Parkinson disease has a face.
According to Parkinson Alberta, more than 10,000 people in the province are living with the disease.
One of those persons is 65 year-old Doug Durovick who is helping to speak about the impact of the disease on those inflicted with it and families during Parkinson awareness month in April.
“Shake, rattle and roll.” That’s how the Lloydminster resident described the effect of the neurodegenerative disease on his body.
“You just shake and it quietens down a bit,” he said noting he also suffers from hot flashes and lots of pain.”
Tremors, rigidity and stooped walking are other physical symptoms of Parkinson.
While he’s in the care of his wife at home and able to walk on his own, his daughter Lauren Looy is carrying the torch to spread awareness of Parkinson in the region during the month.
Looy is the client services coordinator of Parkinson Alberta who is creating awareness about the day-to-day reality of Albertans living with and affected by the disease.
“It’s definitely a family disease,” said Looy.
“It affects the care partner whether its the spouse or the family.”
Her dad is featured in one of the Parkinson Alberta’s Faces of Parkinson video series along with a role by Looy.
The family impact video was made in 2015 to promote the annual Step ‘N Stride fundraiser to be held Sept.10 at Bud Miller All Seasons Park.
Three new Faces of Parkinson video stories can be viewed at www. parkinsonalberta.ca/parkinsonawarenessmonth2016.
Durovich takes seven different pills for his symptoms which are helped by exercise, one of the research findings about Parkinson.
“The more exercise you do, the better, but sometimes you can’t do it,” he said.
Durovick was diagnosed with the disease seven years ago and he said education month is very important to him.

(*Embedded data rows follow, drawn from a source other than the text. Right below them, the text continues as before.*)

One subsystem of bin_101 (msysbio/microbetag), a genome-scale metabolic model of an organism or community that the file does not name: 17 reactions and 12 genes.
The model file names no subsystems; reactions are grouped by the subsystem or pathway that their identifiers have in BiGG, VMH, KEGG or MetaCyc.

1. L 3 aminoisobutyrate transaminase
   L-Alanine + (S)-Methylmalonate semialdehyde <=> L-3-Amino-isobutanoate + Pyruvate  (cytosol)

2. 2-aceto-2-hydroxybutanoate synthase, EC 2.2.1.6
   2-Oxobutanoate + H+ + Pyruvate => (S)-2-Aceto-2-hydroxybutanoate + CO2  (cytosol)
   Genes: c_000000003999_15721_17454__ or c_000000004947_19907_21706__ or c_000000004947_21693_22190__ or (c_000000004947_19907_21706__ and c_000000004947_21693_22190__)
   Rhea 27654, 27655; KEGG R08648; MetaNetX MNXR95260

3. Ketol-acid reductoisomerase (2-Acetolactate), EC 1.1.1.86
   (S)-2-Aceto-2-hydroxybutanoate + H+ + NADPH <=> (R)-2,3-Dihydroxy-3-methylpentanoate + NADP+  (cytosol)
   Genes: c_000000004947_22201_23205__
   Rhea 13493, 13494; MetaNetX MNXR100902

4. Dihydroxy-acid dehydratase (2,3-dihydroxy-3-methylpentanoate), EC 4.2.1.9
   (R)-2,3-Dihydroxy-3-methylpentanoate => (S)-3-Methyl-2-oxopentanoate + H2O  (cytosol)
   Genes: c_000000004947_18218_19897__
   Rhea 27694, 27695; KEGG R05070; MetaNetX MNXR97359

5. Acetolactate synthase, EC 2.2.1.6
   H+ + 2 Pyruvate => (S)-2-Acetolactate + CO2  (cytosol)
   Genes: c_000000003999_15721_17454__ or c_000000004947_19907_21706__ or c_000000004947_21693_22190__ or (c_000000004947_19907_21706__ and c_000000004947_21693_22190__)
   Rhea 25249, 25250; KEGG R00226; MetaNetX MNXR95271

6. Ketol-acid reductoisomerase (2,3-dihydroxy-3-methylbutanoate), EC 1.1.1.383, 1.1.1.86
   (R)-2,3-Dihydroxy-3-methylbutanoate + NADP+ <=> (S)-2-Acetolactate + H+ + NADPH  (cytosol)
   Genes: c_000000004947_22201_23205__
   Rhea 22068, 22069; KEGG R04439; MetaNetX MNXR97523

7. Valine-pyruvate aminotransferase, EC 2.6.1.66
   3-Methyl-2-oxobutanoate + L-Alanine <=> Pyruvate + L-Valine  (cytosol)
   Genes: c_000000001749_14556_15776__
   Rhea 22912, 22913; KEGG R01215; MetaNetX MNXR105217

8. 3-hydroxyisobutyryl-CoA hydrolase, EC 3.1.2.4
   (S)-3-Hydroxyisobutyryl-CoA + H2O => 3-Hydroxy-2-methylpropanoate + CoA + H+  (cytosol)
   MetaNetX MNXR137943

9. Acyl CoA dehydrogenase  isobutyryl CoA, EC 1.3.99.2
   2 Isobutyryl-CoA + O2 => 2 2-Methylprop-2-enoyl-CoA + 2 H2O  (cytosol)
   MetaNetX MNXR95362

10. Dihydroxy-acid dehydratase (2,3-dihydroxy-3-methylbutanoate), EC 4.2.1.9
   (R)-2,3-Dihydroxy-3-methylbutanoate => 3-Methyl-2-oxobutanoate + H2O  (cytosol)
   Genes: c_000000004947_18218_19897__
   Rhea 24809, 24810; KEGG R04441; MetaNetX MNXR97358

11. 2-isopropylmalate synthase, EC 2.3.3.13
   3-Methyl-2-oxobutanoate + Acetyl-CoA + H2O => 3-Carboxy-3-hydroxy-4-methylpentanoate + CoA + H+  (cytosol)
   Genes: c_000000004947_23202_24779__ or c_000000004947_25777_27420__
   Rhea 21524, 21525; KEGG R01213; MetaNetX MNXR100879

12. 2-isopropylmalate hydratase, EC 4.2.1.33
   2-Isopropylmaleate + H2O <=> 3-Carboxy-3-hydroxy-4-methylpentanoate  (cytosol)
   Genes: c_000000004947_28696_29202__ or (c_000000004947_27414_28679__ and c_000000004947_28696_29202__)
   Rhea 16293, 16294; KEGG R03968; MetaNetX MNXR100826

13. 3-isopropylmalate dehydrogenase, EC 1.1.1.85
   3-Carboxy-2-hydroxy-4-methylpentanoate + NAD+ => 3-Carboxy-4-methyl-2-oxopentanoate + H+ + NADH  (cytosol)
   Genes: c_000000004947_24791_25774__
   Rhea 10892, 10893; KEGG R04426; MetaNetX MNXR100878

14. 2-Oxo-4-methyl-3-carboxypentanoate decarboxylation, EC 1.1.1.85
   3-Carboxy-4-methyl-2-oxopentanoate + H+ => 4-Methyl-2-oxopentanoate + CO2  (cytosol)
   Genes: c_000000004947_24791_25774__ or spontaneous
   Rhea 25078, 25079; KEGG R01652; MetaNetX MNXR102180

15. 3-isopropylmalate dehydratase, EC 4.2.1.33
   3-Carboxy-2-hydroxy-4-methylpentanoate <=> 2-Isopropylmaleate + H2O  (cytosol)
   Genes: c_000000004947_28696_29202__ or (c_000000004947_27414_28679__ and c_000000004947_28696_29202__)
   Rhea 10676, 10677; KEGG R04001; MetaNetX MNXR100827

16. Methylmalonate semialdehyde dehydrogenase, EC 1.2.1.27
   2-Methyl-3-oxopropanoate + CoA + NAD+ => CO2 + NADH + Propanoyl-CoA  (cytosol)
   Genes: c_000000004018_31065_32534__
   KEGG R00922; MetaNetX MNXR101662

17. L-threonine deaminase, EC 4.3.1.19
   L-Threonine => 2-Oxobutanoate + Ammonium  (cytosol)
   Genes: c_000000003999_15721_17454__
   Rhea 22108, 22109; KEGG R00996; MetaNetX MNXR104714

Subsystem: Valine, leucine, and isoleucine metabolism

“It’s the only way that Parkinson gets funded,” he said, adding there is no known cause or cure yet.
He said they don’t know if it’s hereditary or if it’s the luck of the draw.
Parkinson awareness month is a time to focus on the work Parkinson Alberta does for people like Durovich with support services, educational opportunities, exercise and funding for research.
Every Tuesday and Wednesday in April, a portion of proceeds from the sale of a regular pizza from Firecrust Neapolitan Pizzeria and regular Wok Box meals will go to Parkinson Alberta.
“We’ll have signs up at both restaurants and we just ask people to say ‘proceeds to Alberta Parkinson please’ and at the end of the month they will tally it up and give us funds,” said Looy.
Tulips, the adopted flower of Parkinson will be for sale at the LloydMall Friday to Sunday.
Plans are also underway to bring Parkinson Alberta CEO John Petryshen to town to talk about funding and the growth of the organization on April 19 at a a location to be determined.
Another fundraiser will be held during a Brazilian steak night at Tier Ultra Lounge April 20.
Awareness month will wrap on with an education day on the 26 at Southridge Community Church from 10:30 a.m to 4 p.m. with local presenters.
“We are going to have a program sampler day,” said Looy.
“We will have yoga as well as singing and voice therapy.”
Melanie Genge will present Spirit Warrior Yoga to show how yoga can help people with Parkinson build endurance, strength and flexibility.
“That’s the key thing – there is research showing that exercise is the best thing to slow down the progression of the disease and the medication is to help with the symptoms” said Looy.
“Exercise is huge – leaps and strides with people’s progression.”
Glen and Verna Johnston will lead an exercise pattern dance that’s supposedly good for the body and the mind.
Kathryn Edwards will lead attendees in therapeutic voice exercises and singing.
“There are also non motor symptoms of Parkinson, so that’s the quieting of your voice,” said Looy.
“You lose capacity in your lungs so you can’t get that volume out.”
She noted your vocal chords kind of lose their strength as well. Some people with Parkinson also have trouble swallowing and they drool as a result.
Others with Parkinson display what Looy calls facial masking.
“They look like they are really grumpy, but they could think that they’re smiling – they don’t have the muscles in their face,” she explained.
Shirley Scott from the Walking Through Grief Society will help people to deal with the sense of loss from a loved one being diagnosed with Parkinson.